Membrane computing is a new method of data processing in which short-term (RAM) and long-term (ROM) memory are operated by elements similar to neurons in the human brain. The effect of resistive switching occurs when an external electric field changes a material's conductivity by several degrees, thereby realizing metastable high-resistive and low-resistive conditions. If the nature of the switching depends on the direction of the electric field, the effect is called bipolar.
The physical mechanism of the switching itself depends on the material type. This may include the forming of conductive channels via the migration of metal ions, the forming of Schottky barriers, metal–insulator phase transitions, and other processes.

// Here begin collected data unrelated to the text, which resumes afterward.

A KEGG organism pathway
Organism: Scylla paramamosain (green mud crab) (Eukaryotes > Animals > other Arthropods > Crustaceans)
Only part of this genome's gene assignments is listed here.

Interactions and regulation (reference wiring, genes placed by orthology)
* 135090961 [COL2A]/135088787 [COL9A] activates 135115749 [ITGB1].
* LanB2 group (LanB2, LanB1, wb, LanA) activates 135115749 [ITGB1].
* 135090961 [COL2A]/135088787 [COL9A] activates 135115749 [ITGB1].
* LanB2 group activates 135115749 [ITGB1].
* 135114160 [FRAS1] activates the complex of 135100963 [ITGA8] + 135115749 [ITGB1].
* LanB2 group activates 135115749 [ITGB1].
* 135105986 [RELN] activates 135115749 [ITGB1].
* 135090961 [COL2A]/135088787 [COL9A] activates 135115749 [ITGB1].
* 135090961 [COL2A]/135088787 [COL9A] activates 135115749 [ITGB1].
* LanB2 group activates 135115749 [ITGB1].
* 135090961 [COL2A]/135088787 [COL9A] activates 135115749 [ITGB1].
* 135090961 [COL2A]/135088787 [COL9A] activates 135115749 [ITGB1].
* LanB2 group activates 135115749 [ITGB1].
* LanB2 group activates the complex of 135111428 [ITGA7] + 135115749 [ITGB1].

Genes
* LanB2 (135110318): laminin, gamma 1 [K05635]
* LanB1 (135116489): laminin, beta 1 [K05636]
* wb (135109688): laminin, alpha 1/2 [K05637]
* 135115749: integrin beta-PS-like isoform X1 [K05719]
* LanA (135089564): laminin, alpha 3/5 [K06240]
* 135105986: reelin [K06249; EC 3.4.21.-]
* 135105832: agrin [K06254]
* 135093023: integrin alpha 2B [K06476]
* 135111428: integrin alpha 7 [K06583]
* 135100963: integrin alpha 8 [K06584]
* 135088787: collagen type IX alpha [K08131]
* 135090961: collagen type II alpha [K19719]
* 135114160: extracelluar matrix protein FRAS1 [K23379]

Name of this pathway: ECM-receptor interaction - Scylla paramamosain (green mud crab)
KEGG pathway sprm04512
Class: Environmental Information Processing > Signaling molecules and interaction

The extracellular matrix (ECM) consists of a complex mixture of structural and functional macromolecules and serves an important role in tissue and organ morphogenesis and in the maintenance of cell and tissue structure and function. Specific interactions between cells and the ECM are mediated by transmembrane molecules, mainly integrins and perhaps also proteoglycans, CD36, or other cell-surface-associated components. These interactions lead to a direct or indirect control of cellular activities such as adhesion, migration, differentiation, proliferation, and apoptosis. In addition, integrins function as mechanoreceptors and provide a force-transmitting physical link between the ECM and the cytoskeleton. Integrins are a family of glycosylated, heterodimeric transmembrane adhesion receptors that consist of noncovalently bound alpha- and beta-subunits.
Beta-carotene biosynthesis in Dinothrombium tinctorium

Class: Carotenoid biosynthesis. Proteins placed by automatic annotation (unreviewed entries).

Member: lycopene beta-cyclase (EC 5.5.1.19); 15-cis-phytoene synthase (EC 2.5.1.32). Genes: B4U79_04440 (A0A3S4R4Y5)
  gamma-carotene = all-trans-beta-carotene [RHEA:32239]
  all-trans-lycopene = gamma-carotene [RHEA:32219]
  2 (2E,6E,10E)-geranylgeranyl diphosphate = 15-cis-phytoene + 2 diphosphate [RHEA:34475]
Pathway: Acarbose and validamycin biosynthesis - Bacteroides difficilis
KEGG pathway bds00525
Organism: Bacteroides difficilis (Prokaryotes > Bacteria > Bacteroidota > Bacteroides)
Only part of this genome's gene assignments is listed here.
Class: Metabolism > Biosynthesis of other secondary metabolites

Reactions:
- dTDP-glucose => dTDP-4-oxo-6-deoxy-D-glucose. dTDP-glucose <=> dTDP-4-oxo-6-deoxy-D-glucose + H2O (R06513, EC 4.2.1.46). Catalysed by dTDP-glucose 4,6-dehydratase: rfbB (ACNOGP_21220).
sporopollenin precursors biosynthesis

Organism: Ricinus communis
Source: CastorbeanCyc enzyme list, placed on PMN pathways by enzyme name (computationally predicted pathway/genome database)

Reaction steps:
1. lauroyl-CoA + H2O => H+ + laurate + coenzyme A (EC 3.1.2.2; RXN-9627)
   no enzyme is linked to this step in the database
2. laurate + NADPH + dioxygen + H+ => 7-hydroxylaurate + NADP+ + H2O (EC 1.14.13.206; RXN-12186)
   no enzyme is linked to this step in the database
3. coenzyme A + 7-hydroxylaurate + ATP => 7-hydroxylauroyl-CoA + diphosphate + AMP (EC 6.2.1.3; RXN-12184)
   no enzyme is linked to this step in the database
4. 7-hydroxylauroyl-CoA + 3 malonyl-CoA + 2 H+ => 2-(8-hydroxy-2-oxotridecyl)-6-oxopyran-4-olate + 3 CO2 + 4 coenzyme A (RXN-16407)
   enzyme: tetraketide alpha-pyrone synthase, encoded by 29711.T000014, 30174.T000191
5. 2-(8-hydroxy-2-oxotridecyl)-6-oxopyran-4-olate + NADPH + H+ => 2-(2,8-dihydroxytridecyl)-6-oxopyran-4-olate + NADP+ (EC 1.1.1; RXN-16406)
   enzyme: tetraketide alpha-pyrone reductase, encoded by 30115.T000044, 30115.T000045, 27524.T000013
6. 7-hydroxylauroyl-CoA + 2 NADPH + 2 H+ => dodecane-1,7-diol + coenzyme A + 2 NADP+ (EC 1.2.1.84; RXN-16408)
   no enzyme is linked to this step in the database
   follows step 3
7. stearoyl-CoA + H2O => H+ + stearate + coenzyme A (EC 3.1.2.2; RXN-9624)
   no enzyme is linked to this step in the database
8. stearate + dioxygen + a reduced [NADPH-hemoprotein reductase] => 18-hydroxystearate + an oxidized [NADPH-hemoprotein reductase] + H2O (EC 1.14.14.80; RXN-16399)
   no enzyme is linked to this step in the database
9. 18-hydroxystearate + coenzyme A + ATP => 18-hydroxystearoyl-CoA + diphosphate + AMP (EC 6.2.1.3; RXN-16401)
   no enzyme is linked to this step in the database
10. 18-hydroxystearoyl-CoA + 2 NADPH + 2 H+ => 1,18-octadecane-diol + coenzyme A + 2 NADP+ (EC 1.2.1.84; RXN-16405)
   no enzyme is linked to this step in the database
11. oleoyl-CoA + H2O => H+ + oleate + coenzyme A (EC 3.1.2.2; RXN-9666)
   no enzyme is linked to this step in the database
12. oleate + dioxygen + a reduced [NADPH-hemoprotein reductase] => 18-hydroxyoleate + an oxidized [NADPH-hemoprotein reductase] + H2O (EC 1.14.14.80; RXN-16400)
   no enzyme is linked to this step in the database
13. 18-hydroxyoleate + coenzyme A + ATP => 18-hydroxyoleoyl-CoA + diphosphate + AMP (EC 6.2.1.3; RXN-16402)
   no enzyme is linked to this step in the database
14. 18-hydroxyoleoyl-CoA + 2 NADPH + 2 H+ => (9Z)-octadec-9-ene-1,18-diol + coenzyme A + 2 NADP+ (EC 1.2.1.84; RXN-16404)
   no enzyme is linked to this step in the database
15. palmitoyl-CoA + H2O => H+ + palmitate + coenzyme A (EC 3.1.2.2; PALMITOYL-COA-HYDROLASE-RXN)
   enzyme: palmitoyl-CoA thioesterase, encoded by 27866.T000013, 28060.T000002, 28060.T000003, 29938.T000022, 30174.T000418
16. palmitate + dioxygen + a reduced [NADPH-hemoprotein reductase] => 16-hydroxypalmitate + an oxidized [NADPH-hemoprotein reductase] + H2O (EC 1.14.14.80; RXN-16398)
   no enzyme is linked to this step in the database
17. 16-hydroxypalmitate + coenzyme A + ATP => 16-hydroxypalmitoyl-CoA + diphosphate + AMP (EC 6.2.1.3; RXN-16389)
   no enzyme is linked to this step in the database
18. 16-hydroxypalmitoyl-CoA + 2 NADPH + 2 H+ => 1,16-hexadecane-diol + coenzyme A + 2 NADP+ (EC 1.2.1.84; RXN-16403)
   no enzyme is linked to this step in the database

Genes (10): 29711.T000014, 30174.T000191, 30115.T000044, 30115.T000045, 27524.T000013, 27866.T000013, 28060.T000002, 28060.T000003, 29938.T000022, 30174.T000418

Identifier: PWY-6733
Synonyms: sporopollenin monomer biosynthesis
Pathway class: Metabolic Clusters; Plant Cell Structures
Evidence in the reference record: experimental
References: PMID 21193572

Summary (from the reference record of this pathway):
Sporopollenin is a complex polymer that constitutes the outer (exine) layer of spores and pollen wall. The sporopollenin polymer confers on the exine physical strength, chemical inertness and elasticity. The chemical composition of sporopollenin remains poorly characterized due to its extreme resistance to chemical and biological degradations. However limited data indicates the presence of aliphatic polyhydroxy compounds and phenolic hydroxyl groups [PMID 14713155]. Several genes and their encoded enzymes involved in sporopollenin biosynthesis have been identified in the recent years [PMID 21193572, 19700560, 21193570, 17496121, 19218397]. The genetic and biochemical data further suggest that sporopollenin components include hydroxylated fatty acids and their derived tetraketide α-pyrones. The sporopollenin components are presumably coupled with ester and ether linkages. Nonetheless, the exact chemical nature of the sporopollenin polymer and its components still remains to be elucidated. For example, although in vitro enzyme characterization supports the presence of tetraketide α-pyrones but their occurrence in Arabidopsis has not been reported. CYP704B1, CYP703A2, ACOS5, PKSA, PKSB, TKPR1 and TKPR2 are tightly co-expressed.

MEPhI is currently searching for new materials that can demonstrate BERS. Earlier, researchers found that BERS can be observed in systems with a strong electron correlation, e.g., materials with high magnetoresistance and high-temperature superconductors.
Eventually, the scientists decided in favor of epitaxial fields that form on the surface of a single-crystalline substrate of strontium titanate (epitaxy is a regular and organized growth of one crystalline substance on another). The researchers proved that these fields can be used to create memristors for a new generation of computers.
"The innovation in this research is in applying the lithography which allows developing the technology for miniaturization of resistive memory elements," said Andrei Ivanov, associate professor of the Solid-State Physics and Nanosystems Department at MEPhI.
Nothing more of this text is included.